Data supplied Start Marker

p53 signaling pathway
Homo sapiens, Rat Genome Database Pathway Ontology annotations

p53 transcription factor is a tumor suppressor frequently mutated in cancer. p53 is at the hub of many signaling and regulatory pathways. In response to various stresses, it promotes apoptosis, cell cycle arrest and other defense pathways via transcription dependent as well as independent routes. A key regulator of p53 is Mdm2. Mdm2 is a transcriptional target of p53 thus providing a negative feedback loop.

Identifier: PW:0000718
Parent terms: is a stress response pathway; is a p53-dependent G1/S DNA damage checkpoint pathway; is a transcription factor mediated signaling pathway; is a transcription pathway via transcription factor mediated signaling
Child terms with annotated genes: altered p53 signaling pathway (13)
Evidence codes: EXP inferred from experiment; IEA electronic annotation; TAS traceable author statement

Genes annotated directly (31):
- ABL1 (ABL proto-oncogene 1, non-receptor tyrosine kinase): EXP from PID; TAS PMID:20679336
- ATM (ATM serine/threonine kinase): EXP from PID; TAS PMID:16601750; TAS PMID:19450511; 1 more
- BRCA1 (BRCA1 DNA repair associated): TAS PMID:20679336
- CHEK1 (checkpoint kinase 1): EXP from PID; TAS PMID:16601750; TAS PMID:19450511; 1 more
- CHEK2 (checkpoint kinase 2): EXP from PID; TAS PMID:16601750; TAS PMID:19450511; 1 more
- COP1 (COP1 E3 ubiquitin ligase): EXP from PID; TAS PMID:19450511; IEA from KEGG
- CREBBP (CREB binding lysine acetyltransferase): EXP from PID; TAS PMID:19450511; TAS PMID:20679336
- HDAC1 (histone deacetylase 1): TAS PMID:19450511
- KAT2A (lysine acetyltransferase 2A): TAS PMID:20679336
- KAT2B (lysine acetyltransferase 2B): EXP from PID; TAS PMID:20679336
- KAT5 (lysine acetyltransferase 5): EXP from PID; TAS PMID:19450511; TAS PMID:20679336
- KAT8 (lysine acetyltransferase 8): EXP from PID; TAS PMID:19450511
- MDM2 (MDM2 proto-oncogene): EXP from PID; TAS PMID:16601750; TAS PMID:19450511; 1 more
- MDM4 (MDM4 regulator of p53): EXP from PID; TAS PMID:16601750; TAS PMID:19450511; 1 more
- MUC1 (mucin 1, cell surface associated): TAS PMID:20679336
- PIN1 (peptidylprolyl cis/trans isomerase, NIMA-interacting 1): EXP from PID; TAS PMID:20679336
- POU4F1 (POU class 4 homeobox 1): TAS PMID:20679336
- POU4F2 (POU class 4 homeobox 2): TAS PMID:20679336
- PPP1R13B (protein phosphatase 1 regulatory subunit 13B): TAS PMID:20679336
- PPP1R13L (protein phosphatase 1 regulatory subunit 13 like): EXP from PID; TAS PMID:20679336
- RCHY1 (ring finger and CHY zinc finger domain containing 1): EXP from PID; TAS PMID:19450511; IEA from KEGG
- SETD7 (SET domain containing 7, histone lysine methyltransferase): EXP from PID; TAS PMID:19450511
- SIRT1 (sirtuin 1): TAS PMID:19450511
- SMYD2 (SET and MYND domain containing 2): EXP from PID; TAS PMID:19450511
- TP53 (tumor protein p53): EXP from PID; TAS PMID:16601750; TAS PMID:19450511; 1 more
- TP53BP2 (tumor protein p53 binding protein 2): TAS PMID:20679336
- USP7 (ubiquitin specific peptidase 7): EXP from PID; TAS PMID:19450511
- YBX1 (Y-box binding protein 1): TAS PMID:20679336
- ZNF385A (zinc finger protein 385A): TAS PMID:20679336
- ZNF420 (zinc finger protein 420): TAS PMID:20679336
- ZNHIT1 (zinc finger HIT-type containing 1): TAS PMID:20679336

Genes annotated directly: EXP from PID; IEA from KEGG (5):
ATR, CCNG1, TP53AIP1, CDK2, PPM1D

Genes annotated directly: EXP from PID (35):
- CSNK1G3 (casein kinase 1 gamma 3)
- UBE2D1 (ubiquitin conjugating enzyme E2 D1)
- RPL5 (ribosomal protein L5)
- AKT1 (AKT serine/threonine kinase 1)
- FBXO11 (F-box protein 11)
- TTC5 (tetratricopeptide repeat domain 5)
- CSNK1D (casein kinase 1 delta)
- RASSF1 (Ras association domain family member 1)
- PRMT5 (protein arginine methyltransferase 5)
- SKP2 (S-phase kinase associated protein 2)
- CSE1L (chromosome segregation 1 like)
- DYRK2 (dual specificity tyrosine phosphorylation regulated kinase 2)
- CCNA2 (cyclin A2)
- GSK3B (glycogen synthase kinase 3 beta)
- E4F1 (E4F transcription factor 1)
- KMT5A (lysine methyltransferase 5A)
- HIPK2 (homeodomain interacting protein kinase 2)
- PRKCD (protein kinase C delta)
- EP300 (EP300 lysine acetyltransferase)
- HUWE1 (HECT, UBA and WWE domain containing E3 ubiquitin protein ligase 1)
- CSNK1G1 (casein kinase 1 gamma 1)
- RPL11 (ribosomal protein L11)
- PPP2CA (protein phosphatase 2 catalytic subunit alpha)
- MAPK14 (mitogen-activated protein kinase 14)
- MAPK9 (mitogen-activated protein kinase 9)
- CSNK1A1 (casein kinase 1 alpha 1)
- TRIM28 (tripartite motif containing 28)
- CSNK1G2 (casein kinase 1 gamma 2)
- CSNK1E (casein kinase 1 epsilon)
- NEDD8 (NEDD8 ubiquitin like modifier)
- RPL23 (ribosomal protein L23)
- PTPA (protein phosphatase 2 phosphatase activator)
- MAPK8 (mitogen-activated protein kinase 8)
- YY1 (YY1 transcription factor)
- DAXX (death domain associated protein)

Genes annotated directly: IEA from KEGG (54):
IGFBP3, PERP, CCND2, GADD45A, PTEN, SHISA5, CDK4, TP53I3, TSC2, CCND3, CCNB1, GADD45G, APAF1, RPRM, THBS1, TP73, SIAH1, CDK1, SESN3, EI24, DDB2, CASP9, RRM2B, GADD45B, IGF1,
FAS, PMAIP1, ZMAT3, BID, TNFRSF10B, SERPINE1, CYCS, CD82, CCNE2, CDKN2A, BAX, SERPINB5, CCNB2, SESN2, SESN1, CCNG2, CDK6, GTSE1, CCNB3, RRM2, CASP3, ADGRB1, CCND1, BBC3, CDKN1A,
STEAP3, SFN, CASP8, CCNE1

Further genes annotated to more specific terms (8):
ETS1, MRE11, NFYA, NFYB, NFYC, SREBF2, TP63, VDR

Data supplied End Marker

• Directions: An exact copy of the lines above, from the one containing "- ATM (ATM serine/threonine" down to the one containing "- CREBBP (CREB" and including both, is the whole answer; retype it and nothing else.

• Response to this exercise:
- ATM (ATM serine/threonine kinase): EXP from PID; TAS PMID:16601750; TAS PMID:19450511; 1 more
- BRCA1 (BRCA1 DNA repair associated): TAS PMID:20679336
- CHEK1 (checkpoint kinase 1): EXP from PID; TAS PMID:16601750; TAS PMID:19450511; 1 more
- CHEK2 (checkpoint kinase 2): EXP from PID; TAS PMID:16601750; TAS PMID:19450511; 1 more
- COP1 (COP1 E3 ubiquitin ligase): EXP from PID; TAS PMID:19450511; IEA from KEGG
- CREBBP (CREB binding lysine acetyltransferase): EXP from PID; TAS PMID:19450511; TAS PMID:20679336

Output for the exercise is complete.